Hampton Court Palace

That space is so much smaller and the logic of the stage traffic is very different. I looked at the layout today and I realised there's no way we can replicate what we’ve been playing at the Globe in this space. It would be pointless to try. We need to be quite radical and start doing some very different things, but somehow there's an unwillingness to do that. The atmosphere in rehearsals has been quite unsettled as we’re literally getting a measure of the space. There are also issues that arise from the fact that now we’re effectively playing front-on now. There are people seated at the sides of the stage and of course I’ll be aware of them, but there are so few people sat here that you can’t ‘play the circle’ in the same way that you can at the Globe. It just wouldn’t happen. The back row of the rake at Hampton Court is a long way away too… we’ll need to address that sort of thing over the next few days.

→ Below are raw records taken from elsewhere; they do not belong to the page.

NHS (Homo sapiens): relations recorded in Comparative Toxicogenomics Database
Gene-to-gene relations here were derived automatically, often by joining two papers through a shared chemical. They need not mean that one gene acts on the other.

NHS has its expression controlled by EGF [PMID 24758408]; NOG [PMID 27188386].
NHS has its state changed by CXCL8 [PMID 25435355, 28238931]; HSPA1A [PMID 25435355, 31730894].
NHS is affected by 17beta-estradiol [PMID 24758408, 31614463]; 2,3,7,8-tetrachlorodibenzodioxine [PMID 22574217]; N(alpha)-methyl-L-tryptophan [PMID 31054353]; S-(1,2-dichlorovinyl)-L-cysteine [PMID 35811015]; aflatoxin B1 [PMID 27153756]; all-trans-retinoic acid [PMID 23724009]; aristolochic acid A [PMID 33212167]; benzo[a]pyrene [PMID 25435355, 27901495]; benzo[e]pyrene [PMID 30157460]; bisphenol A [PMID 25181051, 31601247, 36232920]; butanal [PMID 26079696]; calcitriol [PMID 16002434]; cisplatin [PMID 19561079, 27392435]; crocidolite asbestos [PMID 18687144, 29523930]; dioxygen [PMID 26516004]; dorsomorphin [PMID 27188386]; doxorubicin [PMID 29803840]; ethyl methanesulfonate [PMID 23649840]; fonofos [PMID 22847954]; formaldehyde [PMID 20655997, 23649840]; graphene oxide [PMID 33219560, 33219577]; hydralazine [PMID 17183730]; melphalan [PMID 22363485]; mercury dibromide [PMID 26272509, 27188386]; methapyrilene [PMID 30157460].
NHS is affected by methylmercury chloride [PMID 28001369]; p-chloromercuribenzoic acid [PMID 26272509, 27188386]; paracetamol [PMID 29067470]; parathion [PMID 22847954]; pentanal [PMID 26079696]; pesticide [PMID 27406225]; terbufos [PMID 22847954]; trichostatin A [PMID 24935251]; valproic acid [PMID 17183730, 24935251, 25979313]; zoledronic acid [PMID 24714768].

We’ll obviously deal with issues like that when we arrive at Hampton Court on Tuesday (for our technical rehearsal and our first performance). I think Tuesday's going to be a very stressful day and it would be nice to have more time. During the tech, we’ll have to re-shuffle quick changes and so on. The dressers have only got an hour to become completely familiar with a brand new set up; it's their skill and familiarity that enables us to change quickly. I imagine that it will be tricky to get the technical things right in that space of time.

Rehearsals: Challenge for the Week

In terms of these re-rehearsals, we’ve got to think about performances that are smaller, subtler and more intense, with more energy. I’ve been thinking about the audience-relationship. This is something that affects me less than quite a lot of other characters but there is one moment where I come right down centre stage at the Globe, after the fight [‘I beg for justice, which thou Prince must give’ III.1] and that's not going to work at Hampton Court at all. All of these challenges are really opportunities; halfway through the run, we get to muck around and experiment with the show but we’re not going know what the result will be until we arrive at Hampton Court. It's a shame that we don’t have another day to rehearse… what will probably happen is we’ll get the measure of the space by the end of the week and then we’ll go home! But I’ve toured enough to know that's just the way things happen.

I think it will be good for it when the show returns to the Globe. Playing at Hampton Court should connect us afresh within the playing of the scenes, but I do think there's a logic to this new space which we haven’t cracked yet. I did Act one, scene three, with Kananu [Kirimi, Juliet] and Bette [Bourne, the Nurse] today and I don’t think we connected up to the space. The big difference is that this space is a domestic one. We are now inside [the stage at Hampton Court Palace is in the Great Hall]. I was struck by how little of the space we utilised. It's not a case of moving around more in a smaller space: you still have to place things. Perhaps in a smaller space, you can be more fluid…

Over the next few days, we will have a chance to run properly and review some of the set-pieces we’ve been looking at. I keep returning to the fact that these performances will be indoors, and the impact that will have. I expect I’ll do some things quite differently, whilst keeping the same essence. That will be tricky; Lady Capulet demonstrates a lot with relatively few words because she's in an environment where she has been shut down vocally. You know, she's become one of those women who communicate a lot in what seems to be a suppressed way - actually there's a whole floor-show going on. And then at the end of the play she just shuts down: that's it, no more floor-show, because there's no reason to have a floor-show any more. The difficulty will be finding those different levels in a smaller space. That is my challenge for the week.

These comments are the actor's thoughts or ideas about the part as s/he goes through the rehearsal process- they are simply his/her own interpretations and frequently change as the rehearsal process progresses.